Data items
_ _ _ _

2219. KLMA_10196_Post_translation_PSTA_sec_SEC61SEC63C_complex
   KLMA 10196 translocate 2 -> KLMA 10196 translocate 3  (cytoplasm)

2220. r_KLMA_10216_peptide_translation
   1115 ATP + 2230 H2O + 1115 GTP + 25 Val-tRNA(Val) + 21 Ile-tRNA(Ile) + 34 Leu-tRNA(Leu) + 8 Trp-tRNA(Trp) + 6 Met-tRNA(Met) + 12 Cys-tRNA(Cys) + 2 His-tRNA(His) + 16 Tyr-tRNA(Tyr) + 49 Ala-tRNA(Ala) + 26 Asn-tRNA(Asn) + 27 Gln-tRNA(Gln) + 33 Gly-tRNA(Gly) + 28 Lys-tRNA(Lys) + 29 Phe-tRNA(Phe) + 23 Pro-tRNA(Pro) + 84 Ser-tRNA(Ser) + 77 Thr-tRNA(Thr) + 36 Asp-tRNA(Asp) + 4 s_0428 + 17 s_0748 -> 2230 H+ + 1115 ADP + 2230 phosphate + 1115 GDP + 25 tRNA(Val), cytoplasmic + 21 tRNA(Ile), cytoplasmic + 34 tRNA(Leu), cytoplasmic + 8 tRNA(Trp), cytoplasmic + 6 tRNA(Met), cytoplasmic + 12 tRNA(Cys), cytoplasmic + 2 tRNA(His), cytoplasmic + 16 tRNA(Tyr), cytoplasmic + 49 tRNA(Ala), cytoplasmic + 26 tRNA(Asn), cytoplasmic + 27 tRNA(Gln), cytoplasmic + 33 tRNA(Gly), cytoplasmic + 28 tRNA(Lys), cytoplasmic + 29 tRNA(Phe), cytoplasmic + 23 tRNA(Pro), cytoplasmic + 84 tRNA(Ser), cytoplasmic + 77 tRNA(Thr), cytoplasmic + 36 tRNA(Asp), cytoplasmic + KLMA 10216 peptide + 4 s_1583 + 17 s_1591  (cytoplasm)

2221. KLMA_10216 signal peptide recognition
   KLMA 10216 peptide -> KLMA 10216 translocate 1  (cytoplasm)

2222. KLMA_10216 signal peptide recognition
   KLMA 10216 translocate 1 -> KLMA 10216 translocate 2  (cytoplasm)

2223. Biding of KLMA_10216-SRPC-SRC to the translocator SEC61C SRCPC and SRC dissociation
   2 H2O + 2 GTP + KLMA 10216 translocate 2 -> H+ + 2 phosphate + 2 GDP + KLMA 10216 translocate 3  (cytoplasm)

2224. Biding of KLMA_10216-SRPC-SRC to the translocator SEC61C alternative SRCPC and SRC dissociation
   2 H2O + 2 GTP + KLMA 10216 translocate 2 -> H+ + 2 phosphate + 2 GDP + KLMA 10216 translocate 3  (cytoplasm)

2225. r_KLMA_10220_peptide_translation
   787 ATP + 1574 H2O + 787 GTP + 29 Val-tRNA(Val) + 22 Ile-tRNA(Ile) + 41 Leu-tRNA(Leu) + 3 Trp-tRNA(Trp) + 6 Met-tRNA(Met) + 2 Cys-tRNA(Cys) + 8 His-tRNA(His) + 14 Tyr-tRNA(Tyr) + 34 Ala-tRNA(Ala) + 18 Asn-tRNA(Asn) + 14 Gln-tRNA(Gln) + 28 Gly-tRNA(Gly) + 35 Lys-tRNA(Lys) + 16 Phe-tRNA(Phe) + 17 Pro-tRNA(Pro) + 27 Ser-tRNA(Ser) + 23 Thr-tRNA(Thr) + 21 Asp-tRNA(Asp) + 9 s_0428 + 26 s_0748 -> 1574 H+ + 787 ADP + 1574 phosphate + 787 GDP + 29 tRNA(Val), cytoplasmic + 22 tRNA(Ile), cytoplasmic + 41 tRNA(Leu), cytoplasmic + 3 tRNA(Trp), cytoplasmic + 6 tRNA(Met), cytoplasmic + 2 tRNA(Cys), cytoplasmic + 8 tRNA(His), cytoplasmic + 14 tRNA(Tyr), cytoplasmic + 34 tRNA(Ala), cytoplasmic + 18 tRNA(Asn), cytoplasmic + 14 tRNA(Gln), cytoplasmic + 28 tRNA(Gly), cytoplasmic + 35 tRNA(Lys), cytoplasmic + 16 tRNA(Phe), cytoplasmic + 17 tRNA(Pro), cytoplasmic + 27 tRNA(Ser), cytoplasmic + 23 tRNA(Thr), cytoplasmic + 21 tRNA(Asp), cytoplasmic + KLMA 10220 peptide + 9 s_1583 + 26 s_1591  (cytoplasm)

2226. KLMA_10220 folding into c
   KLMA 10220 peptide -> KLMA 10220 folding  (cytoplasm)

2227. r_0638_complex_formation
   KLMA 10220 folding -> r 0638 complex  (cytoplasm)

2228. KLMA_10220 Misfolding
   KLMA 10220 folding -> KLMA 10220 misfolding  (cytoplasm)

2229. KLMA_10220 Misfolding
   KLMA 10220 misfolding -> KLMA 10220 subunit  (cytoplasm)

2230. r_KLMA_10220_subunit_degradation
   509 ATP + 509 H2O + KLMA 10220 subunit -> 509 H+ + 509 ADP + 509 phosphate + 28 L-glycine + 27 L-serine + 26 L-glutamate + 14 L-glutamine + 21 L-aspartate + 34 L-alanine + 18 L-asparagine + 9 L-arginine + 23 L-threonine + 2 L-cysteine + 3 L-tryptophan + 6 L-methionine + 41 L-leucine + 29 L-valine + 22 L-isoleucine + 35 L-lysine + 17 L-proline + 8 L-histidine + 16 L-phenylalanine + 14 L-tyrosine  (cytoplasm)

2231. r_KLMA_10222_peptide_translation
   1087 ATP + 2174 H2O + 1087 GTP + 41 Val-tRNA(Val) + 36 Ile-tRNA(Ile) + 60 Leu-tRNA(Leu) + 3 Trp-tRNA(Trp) + 13 Met-tRNA(Met) + 4 Cys-tRNA(Cys) + 9 His-tRNA(His) + 19 Tyr-tRNA(Tyr) + 35 Ala-tRNA(Ala) + 17 Asn-tRNA(Asn) + 27 Gln-tRNA(Gln) + 35 Gly-tRNA(Gly) + 52 Lys-tRNA(Lys) + 20 Phe-tRNA(Phe) + 23 Pro-tRNA(Pro) + 33 Ser-tRNA(Ser) + 22 Thr-tRNA(Thr) + 39 Asp-tRNA(Asp) + 22 s_0428 + 33 s_0748 -> 2174 H+ + 1087 ADP + 2174 phosphate + 1087 GDP + 41 tRNA(Val), cytoplasmic + 36 tRNA(Ile), cytoplasmic + 60 tRNA(Leu), cytoplasmic + 3 tRNA(Trp), cytoplasmic + 13 tRNA(Met), cytoplasmic + 4 tRNA(Cys), cytoplasmic + 9 tRNA(His), cytoplasmic + 19 tRNA(Tyr), cytoplasmic + 35 tRNA(Ala), cytoplasmic + 17 tRNA(Asn), cytoplasmic + 27 tRNA(Gln), cytoplasmic + 35 tRNA(Gly), cytoplasmic + 52 tRNA(Lys), cytoplasmic + 20 tRNA(Phe), cytoplasmic + 23 tRNA(Pro), cytoplasmic + 33 tRNA(Ser), cytoplasmic + 22 tRNA(Thr), cytoplasmic + 39 tRNA(Asp), cytoplasmic + KLMA 10222 peptide + 22 s_1583 + 33 s_1591  (cytoplasm)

_ _ _ _

Task: Copy only the entries from the first line to the line with "2220. r_KLMA_10216_peptide_translation", each exactly as it appears.

Response to this exercise:
2219. KLMA_10196_Post_translation_PSTA_sec_SEC61SEC63C_complex
   KLMA 10196 translocate 2 -> KLMA 10196 translocate 3  (cytoplasm)

2220. r_KLMA_10216_peptide_translation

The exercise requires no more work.